Task item
Go through the data below and return each line where the string "reversible" appears.

Excerpts from a dataset
- ATP [cytosol] + Ferrichrome [extracellular space] + H2O [cytosol] → ADP [cytosol] + Ferrichrome [cytosol] + H+ [cytosol] + phosphate [cytosol]. Ferrichrome transport via ABC module, encoded by unknown genes and (g.2732.peg.2429 or g.2732.peg.2950).
- ATP [cytosol] + 2 Citrate [extracellular space] + Fe3+ [extracellular space] + H2O [cytosol] → ADP [cytosol] + 2 Citrate [cytosol] + Fe3+ [cytosol] + H+ [cytosol] + phosphate [cytosol]. iron (III) dicitrate transport via ABC system, encoded by g.2732.peg.3240.
- Folate [extracellular space] + H+ [extracellular space] ⇌ Folate [cytosol] + H+ [cytosol]. Folate transport via proton simport, encoded by unknown gene.
- Formate [extracellular space] + H+ [extracellular space] ⇌ Formate [cytosol] + H+ [cytosol]. formate transport in via proton symport, no gene assigned.
- D-Fructose [extracellular space] + Phosphoenolpyruvate [cytosol] → D-Fructose 1-phosphate [cytosol] + pyruvate [cytosol]. D-fructose transport via PEP:Pyr PTS, encoded by g.2732.peg.3724 and g.2732.peg.3724 and g.2732.peg.2739 and g.2732.peg.3724 and g.2732.peg.2426.
- galactitol [extracellular space] + Phosphoenolpyruvate [cytosol] → Galactitol 1-phosphate [cytosol] + pyruvate [cytosol]. Galactitol transport via PEP:Pyr PTS, encoded by g.2732.peg.2426 and unknown gene and g.2732.peg.2739 and unknown genes.
- ATP [cytosol] + D-Galactose [extracellular space] + H2O [cytosol] → ADP [cytosol] + D-Galactose [cytosol] + H+ [cytosol] + phosphate [cytosol]. D-galactose transport via ABC system (EC 3.6.3.17), no gene assigned.
- D-Glucosamine [extracellular space] + Phosphoenolpyruvate [cytosol] → D-Glucosamine 6-phosphate [cytosol] + pyruvate [cytosol]. D-glucosamine transport via PEP:Pyr PTS, encoded by g.2732.peg.2426 and g.2732.peg.2739.
- glycolaldehyde [extracellular space] ⇌ glycolaldehyde [cytosol]. Glycoaldehydye reversible transport, no gene assigned.
- ATP [cytosol] + D-glucose [extracellular space] + H2O [cytosol] → ADP [cytosol] + D-glucose [cytosol] + H+ [cytosol] + phosphate [cytosol]. D-glucose transport via ABC system (EC 3.6.3.17), encoded by ((g.2732.peg.3299 or g.2732.peg.961) and unknown gene and (g.2732.peg.376 or g.2732.peg.923 or g.2732.peg.708)) or g.2732.peg.863.
- D-glucose [extracellular space] + Phosphoenolpyruvate [cytosol] → D-Glucose 6-phosphate [cytosol] + pyruvate [cytosol]. D-glucose transport via PEP:Pyr PTS, encoded by ((g.2732.peg.1618 or g.2732.peg.800) and (g.2732.peg.800 or g.2732.peg.1618) and (g.2732.peg.800 or g.2732.peg.1618)) or ((g.2732.peg.800 or g.2732.peg.1618) and g.2732.peg.2739 and (g.2732.peg.800 or g.2732.peg.1618) and g.2732.peg.2426 and (g.2732.peg.800 or g.2732.peg.1618)) or (g.2732.peg.2558 and g.2732.peg.2558).
- ATP [cytosol] + L-glutamine [extracellular space] + H2O [cytosol] → ADP [cytosol] + L-glutamine [cytosol] + H+ [cytosol] + phosphate [cytosol]. L-glutamine transport via ABC system (EC 3.6.3.21), encoded by g.2732.peg.89 and g.2732.peg.2814 and g.2732.peg.3060.
- L-glutamine [extracellular space] + H+ [extracellular space] ⇌ L-glutamine [cytosol] + H+ [cytosol]. L-glutamine reversible transport via proton symport, no gene assigned.
- L-glutamate(1-) [extracellular space] + H+ [extracellular space] ⇌ L-glutamate(1-) [cytosol] + H+ [cytosol]. L-glutamate transport via proton symport, reversible, encoded by g.2732.peg.1205.
- ATP [cytosol] + Glycyl-L-asparagine [extracellular space] + H2O [cytosol] → ADP [cytosol] + Glycyl-L-asparagine [cytosol] + H+ [cytosol] + phosphate [cytosol]. Glycyl-L-asparagine transport via ABC system, encoded by (g.2732.peg.3940 or g.2732.peg.1976 or g.2732.peg.3909) or (g.2732.peg.3306 or g.2732.peg.1499) or (g.2732.peg.3007 or g.2732.peg.1100 or g.2732.peg.3245) or g.2732.peg.3278 or (g.2732.peg.3629 or g.2732.peg.1330).
- ATP [cytosol] + Glycyl-L-aspartate [extracellular space] + H2O [cytosol] → ADP [cytosol] + Glycyl-L-aspartate [cytosol] + H+ [cytosol] + phosphate [cytosol]. Glycyl-L-aspartate transport via ABC system, encoded by (g.2732.peg.3940 or g.2732.peg.3909 or g.2732.peg.1976) or (g.2732.peg.1499 or g.2732.peg.3306) or (g.2732.peg.3245 or g.2732.peg.1100 or g.2732.peg.3007) or g.2732.peg.3278 or (g.2732.peg.3629 or g.2732.peg.1330).
- ATP [cytosol] + glycine betaine [extracellular space] + H2O [cytosol] → ADP [cytosol] + glycine betaine [cytosol] + H+ [cytosol] + phosphate [cytosol]. Glycine betaine transport via ABC system, encoded by g.2732.peg.3905.
- ATP [cytosol] + Glycerol 3-phosphate [extracellular space] + H2O [cytosol] → ADP [cytosol] + Glycerol 3-phosphate [cytosol] + H+ [cytosol] + phosphate [cytosol]. sn-Glycerol 3-phosphate transport via ABC system (EC 3.6.3.20), encoded by (g.2732.peg.530 or g.2732.peg.3201) or g.2732.peg.3076.
- ATP [cytosol] + Gly-Cys [extracellular space] + H2O [cytosol] → ADP [cytosol] + Gly-Cys [cytosol] + H+ [cytosol] + phosphate [cytosol]. Gly-Cys ABC transporter, encoded by (g.2732.peg.3940 or g.2732.peg.3909 or g.2732.peg.1976) or (g.2732.peg.3306 or g.2732.peg.1499) or (g.2732.peg.3245 or g.2732.peg.3007 or g.2732.peg.1100) or g.2732.peg.3278 or (g.2732.peg.1330 or g.2732.peg.3629).
- Glycerol [cytosol] ⇌ Glycerol [extracellular space]. Glycerol Transport via Channel, no gene assigned.
- ATP [cytosol] + Glycyl-L-glutamine [extracellular space] + H2O [cytosol] → ADP [cytosol] + Glycyl-L-glutamine [cytosol] + H+ [cytosol] + phosphate [cytosol]. Glycyl-L-glutamine transport via ABC system, encoded by (g.2732.peg.3940 or g.2732.peg.3909 or g.2732.peg.1976) or (g.2732.peg.3306 or g.2732.peg.1499) or (g.2732.peg.3007 or g.2732.peg.1100 or g.2732.peg.3245) or g.2732.peg.3278 or (g.2732.peg.3629 or g.2732.peg.1330).
- ATP [cytosol] + Glycyl-L-glutamate [extracellular space] + H2O [cytosol] → ADP [cytosol] + Glycyl-L-glutamate [cytosol] + H+ [cytosol] + phosphate [cytosol]. Glycyl-L-glutamate transport via ABC system, encoded by (g.2732.peg.1976 or g.2732.peg.3909 or g.2732.peg.3940) or (g.2732.peg.3306 or g.2732.peg.1499) or (g.2732.peg.1100 or g.2732.peg.3007 or g.2732.peg.3245) or g.2732.peg.3278 or (g.2732.peg.1330 or g.2732.peg.3629).
- Glycylleucine [extracellular space] + H+ [extracellular space] → Glycylleucine [cytosol] + H+ [cytosol]. Transport of Glycylleucine by the Apical Pept1 Amino Acid Transporters, encoded by (g.2732.peg.3909 or g.2732.peg.1976 or g.2732.peg.3940) or (g.2732.peg.3306 or g.2732.peg.1499) or (g.2732.peg.3245 or g.2732.peg.3007 or g.2732.peg.1100) or g.2732.peg.3278 or (g.2732.peg.3629 or g.2732.peg.1330).
- ATP [cytosol] + Glycyl-L-methionine [extracellular space] + H2O [cytosol] → ADP [cytosol] + Glycyl-L-methionine [cytosol] + H+ [cytosol] + phosphate [cytosol]. Glycyl-L-methionine transport via ABC system, encoded by (g.2732.peg.3909 or g.2732.peg.1976 or g.2732.peg.3940) or (g.2732.peg.3306 or g.2732.peg.1499) or (g.2732.peg.3007 or g.2732.peg.1100 or g.2732.peg.3245) or g.2732.peg.3278 or (g.2732.peg.3629 or g.2732.peg.1330).
- ATP [cytosol] + Glycylphenylalanine [extracellular space] + H2O [cytosol] → ADP [cytosol] + Glycylphenylalanine [cytosol] + H+ [cytosol] + phosphate [cytosol]. Glycyl-L-phenylalanine transport via ABC system, encoded by (g.2732.peg.1976 or g.2732.peg.3909 or g.2732.peg.3940) or (g.2732.peg.1499 or g.2732.peg.3306) or (g.2732.peg.1100 or g.2732.peg.3007 or g.2732.peg.3245) or g.2732.peg.3278 or (g.2732.peg.1330 or g.2732.peg.3629).
- ATP [cytosol] + Glycylproline [extracellular space] + H2O [cytosol] → ADP [cytosol] + Glycylproline [cytosol] + H+ [cytosol] + phosphate [cytosol]. Glycyl-L-proline transport via ABC system, encoded by (g.2732.peg.3940 or g.2732.peg.3909 or g.2732.peg.1976) or (g.2732.peg.3306 or g.2732.peg.1499) or (g.2732.peg.1100 or g.2732.peg.3007 or g.2732.peg.3245) or g.2732.peg.3278 or (g.2732.peg.3629 or g.2732.peg.1330).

Answer to the exercise
- glycolaldehyde [extracellular space] ⇌ glycolaldehyde [cytosol]. Glycoaldehydye reversible transport, no gene assigned.
- L-glutamine [extracellular space] + H+ [extracellular space] ⇌ L-glutamine [cytosol] + H+ [cytosol]. L-glutamine reversible transport via proton symport, no gene assigned.
- L-glutamate(1-) [extracellular space] + H+ [extracellular space] ⇌ L-glutamate(1-) [cytosol] + H+ [cytosol]. L-glutamate transport via proton symport, reversible, encoded by g.2732.peg.1205.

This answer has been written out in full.